Call it slim pickings or an undisputed king of the hill, the Samsung Galaxy Tab S series have been the go-to for tablet buyers looking for a premium Android offering. And much like the S Ultra flagship smartphones, the Galaxy Tab S10 Ultra ( ₹1,08,999 for Wi-Fi and ₹1,22,999 for a 5G version) represents the best of what Samsung has to offer.
Samsung hasn’t veered from the design language used by the Tab S9 Ultra, so you get the same flat-edged design with rounded corners in Moonstone Grey and Platinum Silver avatars, albeit 0.1mm slimmer at 5.4mm and a few grams lighter at 718g or 723g, depending on whether you pick up the Wi-Fi variant or the version with a 5G SIM slot. The sleek dimensions make it easy to carry around one-handed despite its large footprint, but you’re going to want to put it down after a few minutes of holding it up.
It’s plenty durable, utilizing Samsung’s ‘Armor Aluminum’ for better scratch and ding resistance, though I wouldn’t recommend drop tests. Last year’s marquee IP68 water resistance and the S Pen’s party trick (writing underwater) make a return, so you can continue to use this from the bathtub for media consumption or note-taking…whatever floats your boat!
You get pogo pins at the bottom edge to connect to the Book Cover Keyboard ( ₹26,999), and the impressively low-latency (2.8ms) S Pen stylus magnetically docks and charges via a dedicated groove on the rear. That it is included in the retail box is a welcome move, particularly when you compare it to the extra Apple charges for the Apple Pencil/Pencil Pro.
It’s the screen that’s the real star here, with its massive 14.6-inch size, 2960 x 1848-pixel resolution and 16:10 aspect ratio that’s perfect for watching HDR movies, sans the letterboxing you see on iPads. Pair it with a keyboard and mouse and the expansive display comfortably fits in two apps side-by-side for legitimate, desktop-style multi-tasking. As I type this story late into the night on the S10 Ultra, I have an eye on my X feed while music streams over Apple Music in the background, and the extra space will be even more appreciated by creatives who would want the extra canvas for drawing and sketching.
Expectedly, Samsung’s OLED screen delivers strongly, with vibrant colours, excellent contrast and the deep, inky blacks that bring dimly lit scenes alive on the screen. Size aside, the screen’s LTPO-enabled 120Hz refresh rate allows it to drop down to as little as 1Hz to conserve battery life, crucial when you’re dealing with this much screen real estate.
Powering the slick, buttery smooth animations and multitasking prowess of the Tab S10 Ultra is the top-shelf MediaTek Dimensity 9300+ mobile chipset, paired with 12GB of fast LPDDR5X memory and up to 512GB of snappy UFS4.0 storage, with further storage expansion of up to 1TB via a microSD slot. It has the latest in connectivity—Wi-Fi 7 and Bluetooth 5.3— as well as optional 5G connectivity.
While the chipset does well even on demanding workloads like image/video editing apps like LumaFusion or running games like Genshin Impact and Call of Duty: Mobile. Apple’s desktop-class M4 chip may edge ahead on the iPad Pro, but performance wise, as Android tablets go, the Tab S10 Ultra is the champ (for now, at least). Cameras are the only basic part of the setup, with a 13-megapixel main camera paired with an 8-megapixel ultrawide sensor on the rear and dual 12MP wide and ultra-wide lenses on the front—good enough for quick snaps, document scanning and video calls but nothing exceptional when placed alongside Samsung’s own Galaxy S smartphones.
Pushed to the hilt, you should be able to eke out 7-8 hours of heavy use from its 11,200mAh battery, with gaming and video editing thrown in for good measure, although the tablet will last a full 10–11-hour workday of ‘productivity’ use —writing, browsing, streaming video.
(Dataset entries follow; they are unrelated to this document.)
# cinnamic acid
Type: synthetic organic

Targets:
1. HCA2 receptor [HCAR2] (agonist, full agonist; pEC50 3.6; human; PMID 19136666)
2. phosphomevalonate kinase [Pmvk] (inhibitor, competitive; pKi 2.4; rat; PMID 226078)
Target: GTF2F1+GTF2F2
Organism: Homo sapiens
Identifier: complex of P13984_P35269

Regulation collected from pathway and interaction resources:
- GTF2B (Transcription initiation factor IIB) activates GTF2F1+GTF2F2 [SIGNOR; PMID 27096372]

Intercellular roles and location: intracellular
Candidate Homo sapiens genes, from OCR of the figure and alias matching: IL25, MYDGF, XK, NLRP1, PRKAA1, PRKAA2, PRKAB1, PRKAB2, PRKAG1, PRKAG2, PRKAG3, MAP1LC3A, GLI2, TNF, CXCL10

Caption: Schematic of the proposed intracellular mechanisms underlying IL-25-induced M2 macrophage polarization. IL-25 increased ROS production and mitochondrial complex I and complex II/III activity. Subsequently, activation of mitophagy, and then shifted M1/M2 chemokine expression via the AMPK signaling pathway in human monocyte cell line.
Paper: IL-25 Induced ROS-Mediated M2 Macrophage Polarization via AMPK-Associated Mitophagy. Mei-Lan Tsai, et al. Int J Mol Sci. 2022 Jan;23(1):3. PMC8744791, F7
Pathway figure: IL-25 Induced ROS-Mediated M2 Macrophage Polarization via AMPK-Associated Mitophagy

There’s support for 45W fast charging, which takes nearly two hours to fully top up the large battery, plus you’ll have to shop for a compatible charger—there’s none in the box.
Samsung has packed in all the AI tricks you’d expect—real-time translation, transcription and summarization, along with generative AI tools (including the eerily good ‘Sketch to Image’ and ‘Circle to Search’, both of which work seamlessly thanks to the S Pen). Samsung’s One UI 6.1 on top of Android 14 works well on the big screen with toolbars and shortcuts for quick multi-tasking and the ever handy DeX mode, which transforms the tablet into a desktop-like interface when you’ve paired it with an external monitor and a keyboard/mouse.
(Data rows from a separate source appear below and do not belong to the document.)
CellML model, repository SemBioProcess/SemGen: Differential Regulation of ER Ca2+ Uptake and Release Rates Accounts for Multiple Modes of Ca2+-induced Ca2+ Release

Publication: PMID 11865019

This model is consistently represented within the CellML but contains sets of algebraic equations that prevent the model from being solved in currently available software - 03/08.
ValidateCellML found unit inconsistencies in this model
Calcium is an important signalling ion, and changes in Ca 2+ concentration ([Ca 2+ ]) regulate diverse processes in many cellular compartments. In excitable cells, depolarisation-induced Ca 2+ entry increases [Ca 2+ ] i , leading to secondary changes in [Ca 2+ ] within organelles such as mitochondria and ER that regulate specific Ca 2+ -sensitive targets within these organelles. Although mitochondria accumulate Ca 2+ in response to depolarisation-evoked [Ca 2+ ] i elevations (see The Colegrove et al Model Of Mitochondrial Ca 2+ Uptake And Release, 2000 ), the ER is also an important component in Ca 2+ signalling in virtually all non-muscle cells, and it has been described as either a Ca 2+ source or sink. Different modes of net ER Ca 2+ transport are expected to have very different effects on cytoplasmic and intraluminal Ca 2+ signals and on the processes they regulate (see The Albrecht et al Model Of Multiple Modes of Ca 2+ -induced Ca 2+ Release in Sympathetic Neurons, 2001 ).
In a follow up study to their 2001 paper, Meredith A. Albrecht, Stephen L. Colegrove and David D. Friel have examined how differential regulation of ER Ca 2+ uptake and release rates accounts for multiple modes of Ca 2+ -induced Ca 2+ release. Three different macroscopic Ca 2+ fluxes were modelled: J SERCA , the rate of Ca 2+ uptake via SR Ca-ATPases; J ICa , the total cytoplasmic Ca 2+ flux when SR Ca-ATPases are inhibited; and J pm , the rate of Ca 2+ extrusion across the plasma membrane. One additional flux J release was calculated from the difference between J ICa and J pm (see below). This mathematical model has been translated into a CellML description which can be downloaded in various formats as described in .
The complete original paper reference is cited below:
Differential Regulation of ER Ca 2+ Uptake and Release Rates Accounts for Multiple Modes of Ca 2+ -induced Ca 2+ Release , Meredith A. Albrecht, Stephen L. Colegrove and David D. Friel, 2002, The Journal Of General Physiology , 119, 211-233. ( Full text and PDF versions of the article are available for Journal Members on the JGP website.) PubMed ID: 11865019

Component total_cytoplasmic_Ca_flux
  values: F = 96.5 coulomb per millimole
  J_ICa = I_Ca / (2 * F * v_i * k_i)
Component ER_Ca_release
  values: EC50_RyR = 2641 nanomolar, n_RyR = 0.96, Pmax_RyR = 0.05 per second, P_basal = 0.009 per second
  J_release = P_ER * (Ca_i - Ca_ER) / (v_i * k_i)
  J_ER = J_SERCA + J_release
  P_ER = v_i * (P_basal + Pmax_RyR / (1 + (EC50_RyR / Ca_i)^n_RyR))
Component Ca_extrusion_across_the_plasma_membrane
  values: n_extru = 2.4, Ca_o = 2 millimolar, Vmax_extru = 25 nanomolar per second, k_leak_pm = 1.5e-07 per second, EC50_extru = 386 nanomolar
  J_pm = J_extru + J_ICa
  J_extru = k_i^(-1) * (k_leak_pm * (Ca_i - Ca_o) + Vmax_extru / (1 + (EC50_extru / Ca_i)^n_extru))
Component intraluminal_calcium
  d(Ca_ER)/dtime = J_ER * v_i * k_i / (v_ER * k_ER)
  Ca_ER_init = Ca_i + J_SERCA * Ca_i / (P_ER * Ca_i / v_i)
Component cytoplasmic_calcium
  d(Ca_i)/dtime = -J_i
  J_i = J_pm + J_ER
Component Ca_uptake_by_SR_Ca_ATPase
  values: EC50_SERCA = 30.3 micromolar, Vmax_SERCA = 2146 nanomolar per second, n_SERCA = 2.5
  J_SERCA = Vmax_SERCA / (k_i * (1 + (EC50_SERCA / Ca_i)^n_SERCA))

This is a device you need to walk into a store and try on for size—it will either feel too large for your use or just right, depending on how much of a big screen person you are. It checks the boxes on performance, the reflection-deflecting screen is a joy to use, and the S Pen is a much appreciated inclusion. For most folks, this can be the do-it-all device—a laptop and media consumption device rolled into one—just as long as you can stomach the well-north-of-1-lakh price.